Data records
- - - -

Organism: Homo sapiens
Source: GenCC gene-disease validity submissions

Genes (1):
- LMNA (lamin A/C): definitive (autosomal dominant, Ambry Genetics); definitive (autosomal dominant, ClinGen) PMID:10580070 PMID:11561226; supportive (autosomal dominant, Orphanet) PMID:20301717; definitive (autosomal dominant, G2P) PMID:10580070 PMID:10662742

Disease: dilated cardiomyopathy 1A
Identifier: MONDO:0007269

- - - -

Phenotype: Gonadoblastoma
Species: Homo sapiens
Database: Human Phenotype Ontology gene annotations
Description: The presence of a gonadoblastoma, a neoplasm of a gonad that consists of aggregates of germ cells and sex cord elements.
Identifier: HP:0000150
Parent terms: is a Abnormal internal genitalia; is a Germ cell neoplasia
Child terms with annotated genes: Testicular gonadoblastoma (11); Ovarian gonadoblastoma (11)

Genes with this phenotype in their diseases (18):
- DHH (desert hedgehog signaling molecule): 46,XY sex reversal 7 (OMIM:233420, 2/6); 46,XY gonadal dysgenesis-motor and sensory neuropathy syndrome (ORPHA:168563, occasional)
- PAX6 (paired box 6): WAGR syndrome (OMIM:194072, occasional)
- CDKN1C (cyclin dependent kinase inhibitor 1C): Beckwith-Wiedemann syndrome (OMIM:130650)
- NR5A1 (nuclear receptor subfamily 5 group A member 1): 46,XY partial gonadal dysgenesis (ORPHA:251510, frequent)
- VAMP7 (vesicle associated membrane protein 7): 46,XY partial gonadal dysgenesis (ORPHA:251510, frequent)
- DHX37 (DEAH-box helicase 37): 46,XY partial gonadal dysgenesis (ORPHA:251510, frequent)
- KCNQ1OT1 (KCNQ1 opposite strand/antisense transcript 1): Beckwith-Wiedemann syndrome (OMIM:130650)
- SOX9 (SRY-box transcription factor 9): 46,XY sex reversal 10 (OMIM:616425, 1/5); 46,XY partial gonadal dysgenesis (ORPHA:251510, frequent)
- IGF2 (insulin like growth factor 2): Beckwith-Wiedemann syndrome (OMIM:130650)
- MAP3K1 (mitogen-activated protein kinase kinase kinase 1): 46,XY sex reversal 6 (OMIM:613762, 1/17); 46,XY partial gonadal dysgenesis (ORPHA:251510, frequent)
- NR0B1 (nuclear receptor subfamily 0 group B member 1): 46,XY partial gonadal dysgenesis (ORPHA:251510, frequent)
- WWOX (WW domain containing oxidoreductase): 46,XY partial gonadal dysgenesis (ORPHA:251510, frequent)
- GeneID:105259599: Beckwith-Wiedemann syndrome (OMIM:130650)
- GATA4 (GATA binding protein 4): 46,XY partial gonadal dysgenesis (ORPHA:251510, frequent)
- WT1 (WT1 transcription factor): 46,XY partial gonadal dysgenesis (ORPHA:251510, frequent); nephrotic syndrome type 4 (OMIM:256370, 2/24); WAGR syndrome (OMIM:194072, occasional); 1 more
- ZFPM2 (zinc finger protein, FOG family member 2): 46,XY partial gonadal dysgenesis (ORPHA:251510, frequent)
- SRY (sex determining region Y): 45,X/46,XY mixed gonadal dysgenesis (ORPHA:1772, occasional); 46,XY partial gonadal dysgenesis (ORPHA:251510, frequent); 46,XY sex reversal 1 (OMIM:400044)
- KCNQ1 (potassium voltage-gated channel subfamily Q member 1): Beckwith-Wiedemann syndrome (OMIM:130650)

- - - -

TO DO
The stretch of entries above that starts with the line containing "Organism: Homo sapiens" and goes on through the line containing "Identifier: MONDO:0007269" is to be transcribed exactly, and no other line is to be transcribed.

ANSWER SPACE
Organism: Homo sapiens
Source: GenCC gene-disease validity submissions

Genes (1):
- LMNA (lamin A/C): definitive (autosomal dominant, Ambry Genetics); definitive (autosomal dominant, ClinGen) PMID:10580070 PMID:11561226; supportive (autosomal dominant, Orphanet) PMID:20301717; definitive (autosomal dominant, G2P) PMID:10580070 PMID:10662742

Disease: dilated cardiomyopathy 1A
Identifier: MONDO:0007269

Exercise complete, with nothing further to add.